* Required action *
Find the word "annotated" in the data, then copy each line where it is found.

##### Task inputs #####

Disease: adult-onset Steinert myotonic dystrophy
Species: Homo sapiens
Database: GenCC gene-disease validity submissions
Identifier: MONDO:0035649

Genes (1):
- DMPK (DM1 protein kinase): supportive (autosomal dominant, Orphanet) PMID:31326502
sympathetic nervous system development
Homo sapiens, Harmonizome dataset GO Biological Process Annotations 2015

The process whose specific outcome is the progression of the sympathetic nervous system over time, from its formation to the mature structure. The sympathetic nervous system is one of the two divisions of the vertebrate autonomic nervous system (the other being the parasympathetic nervous system). The sympathetic preganglionic neurons have their cell bodies in the thoracic and lumbar regions of the spinal cord and connect to the paravertebral chain of sympathetic ganglia. Innervate heart and blood vessels, sweat glands, viscera and the adrenal medulla. Most sympathetic neurons, but not all, use noradrenaline as a post-ganglionic neurotransmitter. (Gene Ontology, GO_0048485)

Link: http://amigo.geneontology.org/amigo/term/GO:0048485
Set type: biological process

Genes (16):
- SEMA3A (semaphorin 3A)
- GATA3 (GATA binding protein 3)
- PLXNA4 (plexin A4)
- SOX4 (SRY-box transcription factor 4)
- GDNF (glial cell derived neurotrophic factor)
- ASCL1 (achaete-scute family bHLH transcription factor 1)
- TP63 (tumor protein p63)
- PHOX2B (paired like homeobox 2B)
- TFAP2B (transcription factor AP-2 beta)
- PHOX2A (paired like homeobox 2A)
- GFRA3 (GDNF family receptor alpha 3)
- NF1 (neurofibromin 1)
- NTRK1 (neurotrophic receptor tyrosine kinase 1)
- TFAP2A (transcription factor AP-2 alpha)
- SOX11 (SRY-box transcription factor 11)
- HAND2 (heart and neural crest derivatives expressed 2)
Organism: Homo sapiens
Source: DSigDB
Evidence: approved drug, PubChem bioassay activity

Targets (1):
- SLC12A3 (solute carrier family 12 member 3)

Compound: polythiazide
GO term: positive regulation of glycogen catabolic process
Species: Canis lupus familiaris
Database: Gene Ontology annotations
Description: Any process that activates or increases the frequency, rate or extent of the chemical reactions and pathways resulting in the breakdown of glycogen.
Identifier: GO:0045819
Synonyms: positive regulation of glycogen breakdown; positive regulation of glycogen catabolism; positive regulation of glycogen degradation; positive regulation of glycogenolysis; up regulation of glycogen catabolic process; up-regulation of glycogen catabolic process
Parent terms: is a regulation of glycogen catabolic process; is a positive regulation of catabolic process; is a positive regulation of glycogen metabolic process
Regulates: positively regulates glycogen catabolic process
Aspect: biological process
Evidence codes: IEA electronic annotation

Genes annotated directly (1):
- PHKA1 (phosphorylase kinase regulatory subunit alpha 1): involved in, IEA
# CMP catabolic process (GO:0006248)

Organism: Mus musculus
Source: miEAA, GO Annotations indirect mature

microRNAs (1):
mmu-miR-124-3p
positive regulation of meiotic cell cycle process involved in oocyte maturation
Caenorhabditis elegans, Gene Ontology annotations

Any process that activates or increases the frequency, rate or extent of meiotic cell cycle process involved in oocyte maturation.

Identifier: GO:1904146
Synonyms: up regulation of meiotic cell cycle process involved in oocyte maturation; up-regulation of meiotic cell cycle process involved in oocyte maturation; upregulation of meiotic cell cycle process involved in oocyte maturation
Parent terms: is a positive regulation of meiotic cell cycle; is a positive regulation of cell cycle process; is a regulation of meiotic cell cycle process involved in oocyte maturation
Regulates: positively regulates meiotic cell cycle process involved in oocyte maturation
Aspect: biological process
Evidence codes: IGI genetic interaction; IMP mutant phenotype

Genes annotated directly (3):
- fem-3 (Sex-determination protein fem-3): involved in, IMP PMID:11702779
- oma-2 (CCCH-type zinc finger protein oma-2): involved in, IGI with oma-1 PMID:11702779
- oma-1 (CCCH-type zinc finger protein oma-1): involved in, IGI with oma-2 PMID:11702779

#####

* Reply to the exercise *
Genes annotated directly (1):
Genes annotated directly (3):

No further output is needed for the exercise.